YARGITAY KARARI
DAİRE : 16. Hukuk Dairesi
ESAS NO : 2014/11830
KARAR NO : 2014/13083
KARAR TARİHİ : 13.11.2014
MAHKEMESİ : İSTANBUL ANADOLU 14. SULH HUKUK MAHKEMESİ
TARİHİ : 05/03/2014
NUMARASI : 2014/172-2014/170
Taraflar arasında görülen dava sonucunda verilen hükmün Yargıtay’ca incelenmesi istenilmekle; temyiz isteğinin süresinde olduğu anlaşıldı, inceleme raporu ve dosyadaki belgeler okundu, GEREĞİ GÖRÜŞÜLDÜ:
Davacılar M.. evlatları A.. ve İ.. K.. kullanım kadastrosu sonucu..Mahallesi çalışma alanında bulunan 184 ada 18 parsel sayılı 215,22 metrekare yüzölçümündeki taşınmazın, kadastro tutanağının beyanlar hanesine, 6831 sayılı Yasa’nın 2/B maddesi uyarınca orman sınırları dışına çıkarıldığı ve 2000 yılından beri İ.. e.. S…K.. S.. evlatları M.., A.., İ.. K..lar’ın fiili kullanımında bulunduğu şerhi yazılarak bahçe vasfıyla Hazine adına tespit ve tescil edilen taşınmazın beyanlar hanesinde; “M..” olan baba adlarının “S..” olarak yanlış yazıldığı iddiasına dayanarak dava açmışlardır. Mahkemece yapılan yargılama sonunda davanın görev yönünden reddine, karar kesinleştiğinde ve talep halinde dosyanın görevli İstanbul Anadolu Nöbetçi Asliye Hukuk Mahkemesine gönderilmesine karar verilmiş; hüküm, davacı A… ve İ.. K.. vekili tarafından temyiz edilmiştir.

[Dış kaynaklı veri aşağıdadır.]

AGORA2 Pseudomonas aeruginosa DQ8: Methionine and cysteine metabolism
Organism: Pseudomonas aeruginosa DQ8
29 reactions and 53 genes.
Reactions are grouped by the subsystem they have in other AGORA2 strains.

- H2O + N-Formyl-L-methionylaminoacyl-tRNA ⇌ Formate + H+ + L-Methionylaminoacyl-tRNA in the cytoplasm. N-Formyl-L-methionylaminoacyl-tRNA amidohydrolase, encoded by B350_RS0125340.
- 2-Hydroxy-3-keto-5-methylthiopentenyl-1-phosphate → 2,3-diketo-5-methylthio-1-phosphopentane in the cytoplasm. 2-Hydroxy-3-keto-5-methylthiopentenyl-1-phosphate isomerase (EC 5.3.2.5), encoded by B350_RS0123580. MetaNetX MNXR20759.
- 2,3-diketo-5-methylthio-1-phosphopentane + H2O → 1,2-Dihydroxy-5-(Methylthio)Pent-1-En-3-One + H+ + phosphate in the cytoplasm. Acireductone Synthase (Homo Sapiens), encoded by B350_RS0123580. MetaNetX MNXR71471.
- 1,2-Dihydroxy-5-(Methylthio)Pent-1-En-3-One + O2 → 2-keto-4-methylthiobutyrate + Formate + H+ in the cytoplasm. Acireductone Dixoygenase 1 (Homo Sapiens), encoded by B350_RS0123575. MetaNetX MNXR81721.
- 2-keto-4-methylthiobutyrate + L-glutamate → 2-Oxoglutarate + L-methionine in the cytoplasm. 2-keto-4-methylthiobutyrate transamination (EC 2.6.1.5, 2.6.1.57), encoded by B350_RS0130140. KEGG R07396; MetaNetX MNXR95923.
- ATP + H2O + L-methionine → S-Adenosyl-L-methionine + phosphate + Diphosphate in the cytoplasm. Methionine Adenosyltransferase (EC 2.5.1.6), encoded by B350_RS0113005. Rhea 21083; KEGG R00177; MetaNetX MNXR101407.
- 5 Methyltetrahydropteroyltri L glutamate + S-Adenosyl-L-homocysteine + H+ ⇌ S-Adenosyl-L-methionine + Tetrahydropteroyltri L glutamate in the cytoplasm. Methyltransferase (EC 2.1.1.-), encoded by B350_RS0128095 or WP_003139809.1. MetaNetX MNXR29256.
- S-Adenosyl-L-methionine + (S)-Coclaurine ⇌ S-Adenosyl-L-homocysteine + H+ + (S)-N-Methylcoclaurine in the cytoplasm. S-adenosyl-L-methionine:(S)-coclaurine-N-methyltransferase, encoded by B350_RS0114795 or WP_003158148.1.
- S-Adenosyl-L-homocysteine + H2O ⇌ Adenosine + L-homocysteine in the cytoplasm. Adenosylhomocysteinase (EC 3.3.1.1), encoded by WP_003099900.1 or B350_RS0121935 or B350_RS0123540 or B350_RS0103490 or B350_RS0117000. MetaNetX MNXR578.
- O-Acetyl-L-homoserine + Reduced thioredoxin + thiosulfate(2-) ⇌ Acetate + H+ + L-homocysteine + Sulfite + Oxidized thioredoxin in the cytoplasm. O-Acetyl-L-homoserine acetate-lyase (EC 2.5.1.49), encoded by B350_RS0113360 or B350_RS0104440 or B350_RS0122635 or B350_RS0122645. MetaNetX MNXR93985.
- O-Acetyl-L-serine + Reduced thioredoxin + thiosulfate(2-) ⇌ Acetate + L-cysteine + H+ + Sulfite + Oxidized thioredoxin in the cytoplasm. cysteine synthase (Thiosulfate) (EC 2.5.1.47), encoded by WP_003113282.1 or B350_RS0121110 or B350_RS0111660. MetaNetX MNXR82091.
- L-cysteine + H2O → Hydrogen sulfide + Ammonium + Pyruvate in the cytoplasm. Cysteine Desulfhydrase (EC 4.4.1.1), encoded by B350_RS0103185 or WP_051009948.1. MetaNetX MNXR82085.
- O-Acetyl-L-homoserine + Hydrogen sulfide → Acetate + H+ + L-homocysteine in the cytoplasm. O-acetylhomoserine (thiol)-lyase (EC 2.5.1.49), encoded by 1211113.3.1693.peg or 1211113.3.5455.peg or 1211113.3.874.peg. MetaNetX MNXR30666.
- L-homocysteine + L-serine → L-cystathionine + H2O in the cytoplasm. Cystathionine Beta-Synthase (EC 4.2.1.22), encoded by 1211113.3.2098_5.peg or 1211113.3.2276_5.peg or 1211113.3.3703_7.peg or 1211113.3.4056_5.peg or 1211113.3.5351_8.peg. Rhea 10115; KEGG R01290; MetaNetX MNXR97019.
- L-cystathionine + H2O → 2-Oxobutanoate + L-cysteine + Ammonium in the cytoplasm. Cystathionine G-Lyase (EC 4.4.1.1), encoded by B350_RS0103185. Rhea 14008; KEGG R01001; MetaNetX MNXR97012.
- 5-Methyltetrahydrofolate + L-homocysteine → H+ + L-methionine + 5,6,7,8-Tetrahydrofolate in the cytoplasm. Methionine Synthase (EC 2.1.1.13), encoded by 1211113.3.2988.peg. Rhea 11175; KEGG R00946; MetaNetX MNXR101481.
- L-Methionine Sulfoxide + Reduced thioredoxin ⇌ H2O + L-methionine + Oxidized thioredoxin in the cytoplasm. L-methionine-S-oxide reductase, reversible (EC 1.8.4.13, 1.8.4.14), encoded by B350_RS0109605. MetaNetX MNXR83306.
- 5 Methyltetrahydropteroyltri L glutamate + L-homocysteine → L-methionine + Tetrahydropteroyltri L glutamate in the cytoplasm. 5 methyltetrahydropteroyltriglutamate homocysteine S methyltransferase (EC 2.1.1.14), encoded by 1211113.3.5417_18.peg. MetaNetX MNXR7613.
- O-Acetyl-L-serine + Hydrogen sulfide → Acetate + L-cysteine + H+ in the cytoplasm. cysteine synthase (EC 2.5.1.47), encoded by 1211113.3.2098_5.peg or 1211113.3.2276_5.peg or 1211113.3.3703_7.peg or 1211113.3.4056_5.peg or 1211113.3.5351_8.peg. MetaNetX MNXR30965.
- Hydrogen sulfide + O-Succinyl-L-homoserine → H+ + L-homocysteine + Succinate in the cytoplasm. O-succinylhomoserine lyase (H2S), irreversible (EC 4.2.99.9), encoded by B350_RS0104440 or WP_003113933.1 or B350_RS0113360. MetaNetX MNXR32404.
- 3-Sulfolactate ⇌ H+ + Pyruvate + Sulfite in the cytoplasm. 3-sulfolactate bisulfite-lyase, encoded by WP_003110007.1 or WP_003108827.1 or B350_RS0122820 or WP_003112706.1 or B350_RS0116140 or B350_RS0131170 or B350_RS0115085 or WP_003101793.1.
- 3-mercaptopyruvate + Sulfite → Pyruvate + thiosulfate(2-) in the cytoplasm. 3-Mercaptopyruvate:Cyanide Sulfurtransferase (EC 2.8.1.2), encoded by WP_003103330.1 or B350_RS0121595. Rhea 21743; KEGG R03105.
- 3 S-Adenosyl-L-methionine ⇌ 3 5-Methylthioadenosine + 4 H+ + Nicotianamine in the cytoplasm. S-adenosyl-L-methionine:S-adenosyl-L-methionine 3-amino-3-carboxypropyltransferase, encoded by B350_RS0121110 or WP_003113282.1 or B350_RS0111660.
- L-homoserine + Succinyl-CoA → CoA + O-Succinyl-L-homoserine in the cytoplasm. homoserine O-succinyltransferase (EC 2.3.1.46), encoded by 1211113.3.5341.peg. MetaNetX MNXR3051.
- 3-Mercaptolactate + NAD+ ⇌ H+ + 3-mercaptopyruvate + NADH in the cytoplasm. 3-Mercaptolactate:NAD+ Oxidoreductase (EC 1.1.1.27), encoded by B350_RS0109720 or B350_RS0109200. MetaNetX MNXR69411.
- hydrogen cyanide + 3-mercaptopyruvate → H+ + Pyruvate + thiocyanate in the cytoplasm. 3-Mercaptopyruvate Sulfurtransferase (EC 2.8.1.2), encoded by B350_RS0121595 or WP_003103330.1. KEGG R03106; MetaNetX MNXR101422.
- Phosphoadenosine phosphosulfate + Reduced thioredoxin → 2 H+ + adenosine 3,5-bismonophosphate(4-) + Sulfite + Oxidized thioredoxin in the cytoplasm. RE3009C, encoded by B350_RS0123950 and B350_RS0123950. MetaNetX MNXR83571.
- Acetyl-CoA + L-serine → O-Acetyl-L-serine + CoA in the cytoplasm. Serine acetyltransferase (EC 2.3.1.30), encoded by 1211113.3.3247_1.peg. MetaNetX MNXR4808.
- L-serine → Ammonium + Pyruvate in the cytoplasm. L-Serine Ammonia-Lyase Ec:4.3.1.17, encoded by WP_003111339.1 or ((B350_RS0107735 or B350_RS0126645) and (B350_RS0107735 or B350_RS0126645)). MetaNetX MNXR84190.

Genes: B350_RS0128095, WP_003139809.1, WP_003099900.1, B350_RS0121935, B350_RS0123540, B350_RS0103490, B350_RS0117000, 1211113.3.1693.peg, 1211113.3.5455.peg, 1211113.3.874.peg, B350_RS0113360, B350_RS0104440, B350_RS0122635, B350_RS0122645, B350_RS0114795, WP_003158148.1, B350_RS0121110, WP_003113282.1, B350_RS0111660, B350_RS0103185, WP_051009948.1, 1211113.3.2098_5.peg, 1211113.3.2276_5.peg, 1211113.3.3703_7.peg, 1211113.3.4056_5.peg, 1211113.3.5351_8.peg, B350_RS0123575, B350_RS0123580, B350_RS0125340, WP_003103330.1, B350_RS0121595, 1211113.3.5341.peg, B350_RS0109720, B350_RS0109200, B350_RS0113005, 1211113.3.2988.peg, B350_RS0109605, 1211113.3.5417_18.peg, B350_RS0123950, 1211113.3.3247_1.peg, WP_003113933.1, WP_003110007.1, WP_003108827.1, B350_RS0122820, WP_003112706.1, B350_RS0116140, B350_RS0131170, B350_RS0115085, WP_003101793.1, B350_RS0130140, WP_003111339.1, B350_RS0107735, B350_RS0126645
Pathway: Aminoacyl-tRNA biosynthesis - Sphingobacterium sp. B29
KEGG pathway sphn00970
Organism: Sphingobacterium sp. B29 (Prokaryotes > Bacteria > Bacteroidota > Sphingobacterium)
Class: Genetic Information Processing > Translation

Reactions
- L-Tyrosine => L-Tyrosyl-tRNA(Tyr). ATP + L-Tyrosine + tRNA(Tyr) <=> AMP + Diphosphate + L-Tyrosyl-tRNA(Tyr) (R02918, EC 6.1.1.1). Catalysed by tyrosyl-tRNA synthetase: BV902_09975, BV902_24730.
- L-Alanine => L-Alanyl-tRNA. ATP + L-Alanine + tRNA(Ala) <=> AMP + Diphosphate + L-Alanyl-tRNA (R03038, EC 6.1.1.7). Catalysed by alanyl-tRNA synthetase: BV902_09250.
- L-Arginine => L-Arginyl-tRNA(Arg). ATP + L-Arginine + tRNA(Arg) <=> AMP + Diphosphate + L-Arginyl-tRNA(Arg) (R03646, EC 6.1.1.19). Catalysed by arginyl-tRNA synthetase: BV902_09850.
- L-Asparagine => L-Asparaginyl-tRNA(Asn). ATP + L-Asparagine + tRNA(Asn) <=> AMP + Diphosphate + L-Asparaginyl-tRNA(Asn) (R03648, EC 6.1.1.22). Catalysed by asparaginyl-tRNA synthetase: BV902_05440.
- L-Cysteine => L-Cysteinyl-tRNA(Cys). ATP + L-Cysteine + tRNA(Cys) <=> AMP + Diphosphate + L-Cysteinyl-tRNA(Cys) (R03650, EC 6.1.1.16). Catalysed by cysteinyl-tRNA synthetase: BV902_25485.
- L-Glutamine => Glutaminyl-tRNA. ATP + L-Glutamine + tRNA(Gln) <=> AMP + Diphosphate + Glutaminyl-tRNA (R03652, EC 6.1.1.18). Catalysed by glutaminyl-tRNA synthetase: BV902_26425.
- Glycine => Glycyl-tRNA(Gly). ATP + Glycine + tRNA(Gly) <=> AMP + Diphosphate + Glycyl-tRNA(Gly) (R03654, EC 6.1.1.14). Catalysed by glycyl-tRNA synthetase: BV902_26110.
- L-Histidine => L-Histidyl-tRNA(His). ATP + L-Histidine + tRNA(His) <=> AMP + Diphosphate + L-Histidyl-tRNA(His) (R03655, EC 6.1.1.21). Catalysed by histidyl-tRNA synthetase: BV902_03870.
- L-Isoleucine => L-Isoleucyl-tRNA(Ile). ATP + L-Isoleucine + tRNA(Ile) <=> AMP + Diphosphate + L-Isoleucyl-tRNA(Ile) (R03656, EC 6.1.1.5). Catalysed by isoleucyl-tRNA synthetase: BV902_05700.
- L-Leucine => L-Leucyl-tRNA. ATP + L-Leucine + tRNA(Leu) <=> AMP + Diphosphate + L-Leucyl-tRNA (R03657, EC 6.1.1.4). Catalysed by leucyl-tRNA synthetase: BV902_19130.
- L-Lysine => L-Lysyl-tRNA. ATP + L-Lysine + tRNA(Lys) <=> AMP + Diphosphate + L-Lysyl-tRNA (R03658, EC 6.1.1.6). Catalysed by lysyl-tRNA synthetase, class II: BV902_15790.
- L-Methionine => L-Methionyl-tRNA. ATP + L-Methionine + tRNA(Met) <=> AMP + Diphosphate + L-Methionyl-tRNA (R03659, EC 6.1.1.10). Catalysed by methionyl-tRNA synthetase: BV902_01840.
- L-Methionyl-tRNA + 10-Formyltetrahydrofolate <=> Tetrahydrofolate + N-Formylmethionyl-tRNA (R03940, EC 2.1.2.9). Catalysed by methionyl-tRNA formyltransferase: BV902_11080.
- L-Phenylalanine => L-Phenylalanyl-tRNA(Phe). ATP + L-Phenylalanine + tRNA(Phe) <=> AMP + Diphosphate + L-Phenylalanyl-tRNA(Phe) (R03660, EC 6.1.1.20). Catalysed by phenylalanyl-tRNA synthetase alpha chain: BV902_03565; phenylalanyl-tRNA synthetase beta chain: BV902_11165.
- L-Proline => L-Prolyl-tRNA(Pro). ATP + L-Proline + tRNA(Pro) <=> AMP + Diphosphate + L-Prolyl-tRNA(Pro) (R03661, EC 6.1.1.15). Catalysed by prolyl-tRNA synthetase: BV902_19575.
- L-Serine => L-Seryl-tRNA(Ser). ATP + L-Serine + tRNA(Ser) <=> AMP + Diphosphate + L-Seryl-tRNA(Ser) (R03662, EC 6.1.1.11). Catalysed by seryl-tRNA synthetase: BV902_07065.
- L-Threonine => L-Threonyl-tRNA(Thr). ATP + L-Threonine + tRNA(Thr) <=> AMP + Diphosphate + L-Threonyl-tRNA(Thr) (R03663, EC 6.1.1.3). Catalysed by threonyl-tRNA synthetase: BV902_19300.
- L-Tryptophan => L-Tryptophanyl-tRNA(Trp). ATP + L-Tryptophan + tRNA(Trp) <=> AMP + Diphosphate + L-Tryptophanyl-tRNA(Trp) (R03664, EC 6.1.1.2). Catalysed by tryptophanyl-tRNA synthetase: BV902_11600.
- L-Valine => L-Valyl-tRNA(Val). ATP + L-Valine + tRNA(Val) <=> AMP + Diphosphate + L-Valyl-tRNA(Val) (R03665, EC 6.1.1.9). Catalysed by valyl-tRNA synthetase: BV902_24145.
- L-Aspartate => L-Aspartyl-tRNA(Asp). tRNA(Asp) + L-Aspartate + ATP <=> L-Aspartyl-tRNA(Asp) + Diphosphate + AMP (R05577, EC 6.1.1.12). Catalysed by aspartyl-tRNA synthetase: BV902_06795.
- L-Glutamate => L-Glutamyl-tRNA(Glu). tRNA(Glu) + L-Glutamate + ATP <=> L-Glutamyl-tRNA(Glu) + Diphosphate + AMP (R05578, EC 6.1.1.17). Catalysed by glutamyl-tRNA synthetase: BV902_26565.
- L-Serine => L-Seryl-tRNA(Sec). ATP + L-Serine + tRNA(Sec) <=> AMP + Diphosphate + L-Seryl-tRNA(Sec) (R08218, EC 6.1.1.11). Catalysed by seryl-tRNA synthetase: BV902_07065.

Other genes on the map
- BV902_24240: tRNA-Cys [K14222]
- BV902_00380: tRNA-Glu [K14224]
- BV902_22820: tRNA-Phe [K14231]
- BV902_01075: tRNA-Tyr [K14236]
- BV902_06025: tRNA-Tyr [K14236]
- 2-Methylbut-2-enoyl-CoA <=> (S)-2-Methylbutanoyl-CoA. (S)-2-Methylbutanoyl-CoA + Acceptor <=> 2-Methylbut-2-enoyl-CoA + Reduced acceptor (R03172, EC 1.3.8.1). Catalysed by butyryl-CoA dehydrogenase: bhn_I2223.
- Phenylpropanoate <=> trans-Cinnamate. Phenylpropanoate + NAD+ <=> trans-Cinnamate + NADH + H+ (R02252, EC 1.3.1.31). Catalysed by 2-enoate reductase: bhn_I1760.
- 5-Hydroxyindoleacetaldehyde <=> 5-Hydroxyindoleacetate. 5-Hydroxyindoleacetaldehyde + NAD+ + H2O <=> 5-Hydroxyindoleacetate + H+ + NADH (R04903, EC 1.2.1.3). Catalysed by aldehyde dehydrogenase (NAD+): bhn_I0665.
- L-Selenocystathionine <=> Selenohomocysteine. L-Selenocystathionine + H2O <=> Selenohomocysteine + Ammonia + Pyruvate (R04941, EC 4.4.1.13). Catalysed by cysteine-S-conjugate beta-lyase: bhn_III052.
- Selenohomocysteine <=> L-Selenomethionine. Selenohomocysteine + 5-Methyltetrahydropteroyltri-L-glutamate <=> L-Selenomethionine + Tetrahydropteroyltri-L-glutamate (R09365, EC 2.1.1.13). Catalysed by 5-methyltetrahydrofolate--homocysteine methyltransferase: bhn_I1565.
- L-Selenomethionine <=> Selenomethionyl-tRNA(Met). ATP + L-Selenomethionine + tRNA(Met) <=> AMP + Diphosphate + Selenomethionyl-tRNA(Met) (R04773, EC 6.1.1.10). Catalysed by methionyl-tRNA synthetase: bhn_I2627.
- 2',3'-Cyclic GMP <=> Guanosine 3'-phosphate. 2',3'-Cyclic GMP + H2O <=> Guanosine 3'-phosphate (R05135, EC 3.1.4.16). Catalysed by 2',3'-cyclic-nucleotide 2'-phosphodiesterase / 3'-nucleotidase: bhn_I2629.
- Guanosine 3'-phosphate <=> Guanosine. Guanosine 3'-phosphate + H2O <=> Guanosine + Orthophosphate (R02148, EC 3.1.3.6). Catalysed by 2',3'-cyclic-nucleotide 2'-phosphodiesterase / 3'-nucleotidase: bhn_I2629; 5'/3'-nucleotidase: bhn_I0015.
- trans-3-Chloroacrylic acid <=> trans-3-Chloroallyl aldehyde. trans-3-Chloroallyl aldehyde + H2O <=> trans-3-Chloroacrylic acid + 2 H+ (R05237, EC 1.2.1.3). Catalysed by aldehyde dehydrogenase (NAD+): bhn_I0665.
- cis-3-Chloroacrylic acid <=> cis-3-Chloroallyl aldehyde. cis-3-Chloroallyl aldehyde + H2O <=> cis-3-Chloroacrylic acid + 2 H+ (R05238, EC 1.2.1.3). Catalysed by aldehyde dehydrogenase (NAD+): bhn_I0665.
- Chloroacetic acid <=> Chloroacetaldehyde. Chloroacetaldehyde + NAD+ + H2O <=> Chloroacetic acid + NADH + H+ (R05286, EC 1.2.1.3). Catalysed by aldehyde dehydrogenase (NAD+): bhn_I0665.
- L-Allothreonine <=> Glycine. L-Allothreonine <=> Glycine + Acetaldehyde (R06171, EC 4.1.2.48). Catalysed by threonine aldolase: bhn_I2680.
- 1D-chiro-Inositol <=> 1-Keto-D-chiro-inositol. 1D-chiro-Inositol + NAD+ <=> 1-Keto-D-chiro-inositol + NADH + H+ (R09951, EC 1.1.1.369). Catalysed by myo-inositol 2-dehydrogenase / D-chiro-inositol 1-dehydrogenase: bhn_I0097.
- Linamarin <=> Acetone cyanohydrin. Linamarin + H2O <=> Acetone cyanohydrin + beta-D-Glucose (R10040, EC 3.2.1.21). Catalysed by beta-glucosidase: bhn_I0180, bhn_I0189, bhn_I0706, bhn_I0707, bhn_III062; beta-glucosidase: bhn_I1940.
- Propan-2-ol <=> Acetone. Acetone + NADPH + H+ <=> Propan-2-ol + NADP+ (R01550, EC 1.1.1.80). Catalysed by isopropanol dehydrogenase (NADP+): bhn_I0300.
- (S)-2-Aminobutanoate <=> 2-Oxobutanoate. (S)-2-Aminobutanoate + 2-Oxoglutarate <=> 2-Oxobutanoate + L-Glutamate (R10991, EC 2.6.1.42). Catalysed by branched-chain amino acid aminotransferase: bhn_I1551.
- Acyl-[acyl-carrier protein] <=> Acyl phosphate. Acyl-[acyl-carrier protein] + Orthophosphate <=> Acyl phosphate + Acyl-carrier protein (R12240, EC 2.3.1.274). Catalysed by phosphate acyltransferase: bhn_I1247.
- Daidzin <=> Daidzein. Daidzin + H2O <=> Daidzein + beta-D-Glucose (R13051, EC 3.2.1.21). Catalysed by beta-glucosidase: bhn_I0180, bhn_I0189, bhn_I0706, bhn_I0707, bhn_III062; beta-glucosidase: bhn_I1940.
One subsystem of 102611.3 (emmamglass/PATHGENN), a genome-scale metabolic model of Helicobacter pylori J166: 14 reactions and 14 genes.
The model file names no subsystems; reactions are grouped by the subsystem or pathway that their identifiers have in BiGG, VMH, KEGG or MetaCyc.

1. Phosphoglucomutase, EC 5.4.2.2, 5.4.2.7
   Ribose 1-phosphate <-> alpha-D-Ribose 5-phosphate  (cytosol)
   Genes: hpl:HPB8_313 or stur:STURON_00823 or hpl:HPB8_205

2. Transketolase, EC 2.2.1.1
   D-Xylulose5-phosphate + alpha-D-Ribose 5-phosphate <-> Glyceraldehyde3-phosphate + Sedoheptulose7-phosphate  (cytosol)
   Genes: hca:HPPC18_01790

3. D-Fructose 6-phosphate:D-glyceraldehyde-3-phosphate glycolaldehyde transferase, EC 2.2.1.1
   D-Xylulose5-phosphate + D-Erythrose4-phosphate <-> 6-O-phosphonato-beta-D-fructofuranose + Glyceraldehyde3-phosphate  (cytosol)
   Genes: hca:HPPC18_01790

4. Transaldolase, EC 2.2.1.2
   Glyceraldehyde3-phosphate + Sedoheptulose7-phosphate <-> D-fructose-6-phosphate + D-Erythrose4-phosphate  (cytosol)
   Genes: hpl:HPB8_35

5. 2-Deoxy-D-Ribose-5-Phosphate Acetaldehyde-Lyase (D-Glyceraldehyde-3-Phosphate-Forming), EC 4.1.2.4
   deoxyribose-5-phosphate <-> Acetaldehyde + Glyceraldehyde3-phosphate  (cytosol)
   Genes: tid:Thein_0176

6. 2-Dehydro-3-Deoxy-D-Gluconate-6-Phosphate D-Glyceraldehyde-3-Phosphate-Lyase, EC 4.1.2.-, 4.1.2.14
   2-Keto-3-deoxy-6-phosphogluconate <-> Pyruvate + Glyceraldehyde3-phosphate  (cytosol)
   Genes: hpj:jhp_1025

7. 2-Deoxy-D-ribose 1-phosphate 1,5-phosphomutase, EC 5.4.2.7
   deoxyribose-1-phosphate <-> deoxyribose-5-phosphate  (cytosol)
   Genes: hpl:HPB8_313

8. 5-phosphoribose pyrophosphorylase, EC 2.7.6.1
   ATP + ribose-5-phosphate <-> AMP + H+ + PRPP  (cytosol)
   Genes: hpy:HP0742

9. 6-phosphoglucose dehydrogenase, EC 1.1.1.49
   NADP + beta-D-Glucose 6-phosphate <-> NADPH + H+ + 6-phospho-D-glucono-1-5-lactone  (cytosol)
   Genes: hca:HPPC18_05455

10. 6-Phosphogluconolactonase, EC 3.1.1.31
   6-phospho-D-glucono-1-5-lactone + H2O <-> H+ + 6-Phospho-D-gluconate  (cytosol)
   Genes: hpi:hp908_1094

11. Phosphogluconate Dehydrogenase (Decarboxylating), EC 1.1.1.351, 1.1.1.44
   6-Phospho-D-gluconate + NADP <-> D-Ribulose5-phosphate + NADPH + CO2  (cytosol)
   Genes: snu:SPNA45_01674

12. Erythrose-4-Phosphate Epimerase, EC 5.1.3.1
   D-Ribulose5-phosphate <-> D-Xylulose5-phosphate  (cytosol)
   Genes: hpn:HPIN_07360

13. 5-phosphoribose isomerase, EC 5.3.1.6
   ribose-5-phosphate <-> D-Ribulose5-phosphate  (cytosol)
   Genes: hpp:HPP12_0580

14. 6-Phospho-D-gluconate hydro-lyase(2-dehydro-3-deoxy-6-phospho-D-gluconate-forming), EC 4.2.1.12
   6-Phospho-D-gluconate -> 2-Dehydro-3-deoxy-D-galactonate 6-phosphate + H2O  (cytosol)
   Genes: hpi:hp908_1092

Genes: hpl:HPB8_313, stur:STURON_00823, hpl:HPB8_205, hca:HPPC18_01790, snu:SPNA45_01674, hpy:HP0742, hpl:HPB8_35, hpi:hp908_1092, hpi:hp908_1094, hpn:HPIN_07360, tid:Thein_0176, hca:HPPC18_05455, hpp:HPP12_0580, hpj:jhp_1025

Subsystem: Pentose phosphate pathway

Mahkemece, beyanlar hanesinde davacılar lehine verilen zilyetlik şerhindeki baba adlarının düzeltilmesi istemi ile açılan davanın, 6100 sayılı HMK’nın 4. maddesinde sayılan Sulh Hukuk Mahkemesinin görevine girmediği, dava konusu taşınmazın aynına ilişkin bu davanın değer ve miktarına bakılmaksızın mal varlığı haklarına ilişkin olduğu kabul edilerek “Asliye Hukuk Mahkemesi”nin görevli olduğuna karar verilmiştir. Öncelikle belirlemek gerekir ki; tapu kaydının beyanlar hanesinde olmayan şerhin verilmesine ya da mevcut şerhin değiştirilmesine ilişkin davaların kayıt maliki Hazineye ya da lehine kullanıcı şerhi bulunan kişilere karşı açılması zorunlu olup, özen gösterilmediğinde hak sahipliğinde değişiklik sonucunu doğuracak bu tür davaların çekişmesiz yargı işi olduğundan söz edilemez. Ancak, beyanlar hanesinde lehine zilyetlik şerhi verilmiş olan kişide değişiklik yapılmadan sadece ad, soyad veya baba adı hatasının düzeltilmesi istemi ile açılmış davalarda kayıt maliki Hazine’nin sadece ilgili sıfatı ile taraf gösterilmesi gerekli olup özü itibarı ile bu tür davalar çekişmesiz yargı işi olduğundan Sulh Hukuk Mahkemeleri görevlidir. Somut olayda; beyanlar hanesinde lehine zilyetlik şerhi bulunan davacılar tarafından, tapu kaydında “baba adı”nın yanlış yazıldığını ileri sürerek, bu yanlışlığın düzeltilmesi istemi ile Sulh Hukuk Mahkemesinde dava açılmıştır. Hal böyle olunca, 6100 sayılı HMK’nın 382 ve
maddeleri uyarınca görevli Sulh Hukuk Mahkemesince davanın esasına girilerek tarafların iddia ve savunmalarına ilişkin tüm deliller toplanıp birlikte değerlendirilmek suretiyle sonucuna göre karar verilmesi gerekir. Mahkemece bu husus göz ardı edilerek dosya kapsamına uygun bulunmayan gerekçe ile yazılı şekilde görevsizlik kararı verilmesi isabetsiz olup, temyiz itirazları açıklanan nedenle yerinde görüldüğünden kabulü ile hükmün BOZULMASINA, peşin yatırılan temyiz karar harcının talep halinde temyiz eden davacıya iadesine, 13.11.2014 gününde oybirliği ile karar verildi.